What the task asks:
The data follows this line. Copy verbatim the line with "Organism: Homo sapiens" and each line after it to the end.

——————

Cardiolipin Biosynthesis CL(15:0/17:0/20:0/i-24:0) (SMP0204992)

Organism: Homo sapiens
Category: Metabolite Pathway / Metabolic

Description
Cardiolipin (CL) is an important component of the inner mitochondrial membrane where it constitutes about 20% of the total lipid composition. It is essential for the optimal function of numerous enzymes that are involved in mitochondrial energy metabolism (Wikipedia). Cardiolipin biosynthesis occurs mainly in the mitochondria, but there also exists an alternative synthesis route for CDP-diacylglycerol that takes place in the endoplasmic reticulum. This second route may supplement this pathway. All membrane-localized enzymes are coloured dark green in the image. First, dihydroxyacetone phosphate (or glycerone phosphate) from glycolysis is used by the cytosolic enzyme glycerol-3-phosphate dehydrogenase [NAD(+)] to synthesize sn-glycerol 3-phosphate. Second, the mitochondrial outer membrane enzyme glycerol-3-phosphate acyltransferase esterifies an acyl-group to the sn-1 position of sn-glycerol 3-phosphate to form 1-acyl-sn-glycerol 3-phosphate (lysophosphatidic acid or LPA). Third, the enzyme 1-acyl-sn-glycerol-3-phosphate acyltransferase converts LPA into phosphatidic acid (PA or 1,2-diacyl-sn-glycerol 3-phosphate) by esterifying an acyl-group to the sn-2 position of the glycerol backbone. PA is then transferred to the inner mitochondrial membrane to continue cardiolipin synthesis. Fourth, magnesium-dependent phosphatidate cytidylyltransferase catalyzes the conversion of PA into CDP-diacylglycerol. Fifth, CDP-diacylglycerol--glycerol-3-phosphate 3-phosphatidyltransferase synthesizes phosphatidylglycerophosphate (PGP). Sixth, phosphatidylglycerophosphatase and protein-tyrosine phosphatase dephosphorylates PGP to form phosphatidylglycerol (PG). Last, cardiolipin synthase catalyzes the synthesis of cardiolipin by transferring a phosphatidyl group from a second CDP-diacylglycerol to PG. It requires a divalent metal cation cofactor.

References
PMID 16678169, PMID 21173190, PMID 22409430, PMID 16460752, PMID 24549054, PMID 7772607, PMID 14702039, PMID 17974005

——————

Result of this task:
Organism: Homo sapiens
Category: Metabolite Pathway / Metabolic

Description
Cardiolipin (CL) is an important component of the inner mitochondrial membrane where it constitutes about 20% of the total lipid composition. It is essential for the optimal function of numerous enzymes that are involved in mitochondrial energy metabolism (Wikipedia). Cardiolipin biosynthesis occurs mainly in the mitochondria, but there also exists an alternative synthesis route for CDP-diacylglycerol that takes place in the endoplasmic reticulum. This second route may supplement this pathway. All membrane-localized enzymes are coloured dark green in the image. First, dihydroxyacetone phosphate (or glycerone phosphate) from glycolysis is used by the cytosolic enzyme glycerol-3-phosphate dehydrogenase [NAD(+)] to synthesize sn-glycerol 3-phosphate. Second, the mitochondrial outer membrane enzyme glycerol-3-phosphate acyltransferase esterifies an acyl-group to the sn-1 position of sn-glycerol 3-phosphate to form 1-acyl-sn-glycerol 3-phosphate (lysophosphatidic acid or LPA). Third, the enzyme 1-acyl-sn-glycerol-3-phosphate acyltransferase converts LPA into phosphatidic acid (PA or 1,2-diacyl-sn-glycerol 3-phosphate) by esterifying an acyl-group to the sn-2 position of the glycerol backbone. PA is then transferred to the inner mitochondrial membrane to continue cardiolipin synthesis. Fourth, magnesium-dependent phosphatidate cytidylyltransferase catalyzes the conversion of PA into CDP-diacylglycerol. Fifth, CDP-diacylglycerol--glycerol-3-phosphate 3-phosphatidyltransferase synthesizes phosphatidylglycerophosphate (PGP). Sixth, phosphatidylglycerophosphatase and protein-tyrosine phosphatase dephosphorylates PGP to form phosphatidylglycerol (PG). Last, cardiolipin synthase catalyzes the synthesis of cardiolipin by transferring a phosphatidyl group from a second CDP-diacylglycerol to PG. It requires a divalent metal cation cofactor.

References
PMID 16678169, PMID 21173190, PMID 22409430, PMID 16460752, PMID 24549054, PMID 7772607, PMID 14702039, PMID 17974005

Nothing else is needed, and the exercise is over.